Existing framings such as the Tragedy of the Commons, Collective Action problems, and the Polycrisis diagnose important facets of this predicament, but remain individually insufficient. Drawing on the Viable System Model from management cybernetics, evolutionary theory and its account of major evolutionary transitions, and evolutionary game theory, this paper provides an integrative diagnosis of the structural pathologies that sustain the cooperation barrier and explores design proposals for its resolution.

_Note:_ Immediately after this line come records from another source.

BRD-K19245310
Homo sapiens, Harmonizome dataset LINCS L1000 CMAP Chemical Perturbation Consensus Signatures

Set type: small molecule perturbation
Association: gene-small molecule associations by differential expression of gene following small molecule perturbation
Measurement: gene expression by L1000 assay

Increased expression (232):
KIAA0586, WASF1, MACIR, PSMG1, DMXL1, PAPOLA, PPIA, PCNX4, CFL1, INTS8, USP32P2, ATP11B, IDH1, PCYOX1L, CYTH1, TBC1D4, PHKB, HSD17B4, MPP1, PGM3, TFRC, SNHG14, SUCLG1, B3GALT2, ZNF813,
WDHD1, NLGN4X, SNX24, DPYSL3, FABP1, PPIP5K2, WFS1, OXSR1, CEP43, FBXO34, LEFTY1, DCP2, RPL7A, UBR2, ATP8A1, WDCP, RFPL1S, IAPP, FH, MAPK1IP1L, VPS8, NGLY1, PAIP2B, APC, PPP1R12A,
EPB41L4B, ANKRD46, PLAAT1, PLCL1, DDX25, GLS, PLS1, FASTKD1, INTS12, DBT, SLC15A2, RECK, KLHL23, EFCAB14, OLFML3, MKKS, SLC25A17, PLA2G1B, BCL11B, TYW2, DICER1, R3HDM1, MBNL3, MIR600HG, IQGAP2,
TCF21, N4BP1, SSBP2, PPP2R5C, TTC13, CERK, LIN7C, TAF1A, GPD1L, TRIM24, SH3YL1, PLCB4, NCAPG2, SMC4, CEACAM21, RINT1, SYN3, LRRC2, RBM12B, KIF3C, NEK7, RGS7, TARDBP, PRDM2, CFTR,
XK, ADA, SLITRK3, UGT2B17, GATA4, HIPK1, ACTL6A, KCNQ1, GMNN, FZD5, GPM6A, RNF11, PHACTR1, ATP5F1A, VIL1, AP5M1, PRR5L, STRAP, IMMT, KCTD5, HSD17B6, TMPRSS2, FAM8A1, CENPE, RCOR1,
C2CD2L, LTN1, GAL3ST4, HMMR, COG5, PPP1CC, NKX2-2, CREB1, TEX2, ALAS1, MED20, KCND2, KARS1, SEPTIN6, PANK3, ZDHHC17, PWAR5, ARHGEF18, STMN2, ALDH6A1, THRA, TMOD1, ZNF529, AGTPBP1, RIMS3,
PITX2, DLGAP5, CLPS, PTPRO, ZNF571, RAP1A, MORF4L2, L1TD1, RBL1, SLC25A36, USO1, PRPF38B, FOXO4, TRIT1, VPS33A, BUB1B, ACYP1, HAUS6, RAD17, ADAMTS7, DNTT, DPY19L2P2, GALK2, POLB, VCL,
MCFD2, AGGF1, NUMB, TNS1, ZNF177, ZNF493, PPP2R2B, USP33, PNLIP, GAP43, MBTPS1, NPY, SNX2, RIC8B, RALGPS1, RUBCNL, TSLIG3A, TSFM, KPNA2, SLC25A4, AKTIP, EXD2, GNPTAB, SORT1, CRNKL1,
TTTY15, RPS15, BTN3A3, CDKN3, SCML2, CDKL1, STK38L, AP3M2, KRT24, HSDL2, USP48, CENPI, DPF3, PDGFRA, VPREB1, MTHFD2L, PTPN4, SMYD3, RYR2, STAT1, ANGPT1, ORC6, GCG, SENP5, MGST3,
CDYL, BTN3A2, ASPM, LIN28A, SACM1L, DUSP26, ZNF204P

Decreased expression (240):
TIMP1, RELB, ARHGEF5, CD63, EGFR, BAG1, ACSM1, YAP1, IL5RA, EVA1B, DHX8, TCHH, RPL13P5, CST6, CCDC170, NFKBIE, ABHD11, DIPK2B, ANKLE2, GUCY1B2, PDZK1, BPIFA1, ZNF408, MIA, ZNF516,
ABL2, AKR1C1, DNAAF1, SDC4, HDAC11, NUDT18, LTBR, VWF, MZT2A, ZNF771, PAX2, PRRG2, MAP4K1, ISG20, FUZ, TRAF1, SPDEF, MCRS1, SLC35H1, STRA6, SPHK1, DNPH1, SLC12A4, BIRC3, HYI,
RPL13A, CDCA4, ROR2, THBS3, NFKBIA, TXNRD3, ZHX2, SIL1, ACVR1, SPON2, PGLYRP4, C1orf35, TPSG1, BCL6, FCER1A, NFKB1, ZMYND10, RPL36AL, CHAD, SHMT2, HPS1, GRM4, PERP, RARB, GGT5,
PSTPIP1, SPPL2B, PAX8, PFKFB1, HTR1B, PRPF19, TCTN1, SLC39A1, AP4M1, CHRNA9, CYTH2, FANCC, EPS8, RGS12, SLC27A2, PHLDA3, SLC9A8, FKBP10, OSMR, DCP1A, HTR3A, TSPAN1, MXD4, FBN2, CLDN3,
MMP26, NNMT, CLCF1, EMID1, PTDSS2, MATN1, ADAM28, GPER1, HOXB7, MYL5, RASGRF1, ZNF3, DNASE1L2, CYB561D2, CLN6, HOXB1, TFPI2, BHLHE40, ABCA12, GPR87, LORICRIN, LHX3, PLEKHA1, FHL2, CNTFR,
DNAJC17, RNF216, SLC67A1-AS, SUSD5, PTGES, SCN10A, EWSR1, TNFRSF10B, PRDM12, FZD8, GEMIN7, GLB1L, IL37, SLC6A20, RRP7A, OBP2A, AKR1C2, INTS14, PTPRU, DUSP4, TKFC, RGR, GSS, MYO1E, ZNHIT2,
TEX28, DHX58, NFKB2, NRL, SLC6A14, TACC2, MATN4, MCM7, POLM, GPX1, FRMD1, CHRM4, CXCL14, LRP2, AKR7A3, COL9A3, CAMK1, ZNF385D, INO80B, SCAND2P, MMP14, KRT9, TYMP, NOP53, DLX6,
IL9R, COL11A2, ACR, SFRP1, CYP1B1, TRRAP, MSMB, TRPC2, CYP2F1, CGA, GTF2H4, RNF39, KRT2, SLC66A2, SMG9, CYP27A1, FZD2, SPAG4, HOXB5, FRY, HOMER3, TBC1D22A, POU2F1, EMP3, CAPN6,
OVOL1, OGFOD3, RBMS2, SEMA4A, LCN1, SIX1, YIPF2, SLC22A14, ST6GALNAC2, GJB3, SMPD2, BATF, TFPI, DCHS2, ALDH3A1, LY6E, ABCC2, SQSTM1, DRICH1, CTBP2, FOXC2, SHMT1, SLC41A3, CDSN, TRIM8,
FBXO2, CHMP6, TAF1D, HPN, POLR3C, INSL4, MYG1, HOXA11, STK16, PRY, PLA2G4A, LMX1B, TPBG, DPM2, EPS8L1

The analysis demonstrates that current international institutions fail to satisfy the conditions for systemic viability articulated by Ashby’s Law of Requisite Variety and Beer’s recursive organizational architecture. Evolutionary theory reveals that the planetary transition follows the logic of prior major evolutionary transitions in which formerly independent units became integrated into higher-level entities. Game theory provides the incentive logic for making cooperation rational even among self-interested sovereign actors. The paper proposes that planetary governance be treated as a design problem: one requiring constitutional constraints on sovereignty, altered payoff matrices, enforceable cooperation architectures, and the deliberate construction of a new selection environment that systematically favors planetary synergy over localized defection. Historical proofs of concept, including the Montreal Protocol and International Monetary Fund, demonstrate that the cooperation barrier is not absolute. The goal is the integration of nation-states into a higher-level viable system of constrained sovereignty, yielding a resilient planet operating at a new level of global functioning."